[EXTRACTED DATA]

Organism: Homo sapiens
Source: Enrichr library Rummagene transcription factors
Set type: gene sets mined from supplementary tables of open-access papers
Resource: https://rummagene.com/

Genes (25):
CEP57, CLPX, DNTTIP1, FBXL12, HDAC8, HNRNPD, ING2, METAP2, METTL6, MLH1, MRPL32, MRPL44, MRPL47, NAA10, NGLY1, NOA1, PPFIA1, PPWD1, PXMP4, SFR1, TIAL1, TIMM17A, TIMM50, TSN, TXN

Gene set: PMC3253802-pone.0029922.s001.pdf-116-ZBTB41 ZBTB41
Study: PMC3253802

[/EXTRACTED DATA]
[EXTRACTED DATA]

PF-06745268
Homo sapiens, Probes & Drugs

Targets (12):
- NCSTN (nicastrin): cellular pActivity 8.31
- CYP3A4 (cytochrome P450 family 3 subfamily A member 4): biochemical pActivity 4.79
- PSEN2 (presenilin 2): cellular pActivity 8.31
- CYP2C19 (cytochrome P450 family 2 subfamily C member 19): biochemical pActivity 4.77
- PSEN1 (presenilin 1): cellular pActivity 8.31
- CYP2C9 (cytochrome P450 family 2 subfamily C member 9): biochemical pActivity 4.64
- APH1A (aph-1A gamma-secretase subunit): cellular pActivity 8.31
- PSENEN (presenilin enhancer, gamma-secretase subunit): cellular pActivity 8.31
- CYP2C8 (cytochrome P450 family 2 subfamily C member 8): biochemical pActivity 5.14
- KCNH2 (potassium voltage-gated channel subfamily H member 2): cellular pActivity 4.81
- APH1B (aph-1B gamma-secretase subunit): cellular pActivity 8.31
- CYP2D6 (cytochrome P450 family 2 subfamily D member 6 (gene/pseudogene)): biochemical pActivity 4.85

[/EXTRACTED DATA]

DESCRIPTION OF THE TASK:
Look through the listing, and copy each line that contains the word "member".

WRITTEN SOLUTION:
- CYP3A4 (cytochrome P450 family 3 subfamily A member 4): biochemical pActivity 4.79
- CYP2C19 (cytochrome P450 family 2 subfamily C member 19): biochemical pActivity 4.77
- CYP2C9 (cytochrome P450 family 2 subfamily C member 9): biochemical pActivity 4.64
- CYP2C8 (cytochrome P450 family 2 subfamily C member 8): biochemical pActivity 5.14
- KCNH2 (potassium voltage-gated channel subfamily H member 2): cellular pActivity 4.81
- CYP2D6 (cytochrome P450 family 2 subfamily D member 6 (gene/pseudogene)): biochemical pActivity 4.85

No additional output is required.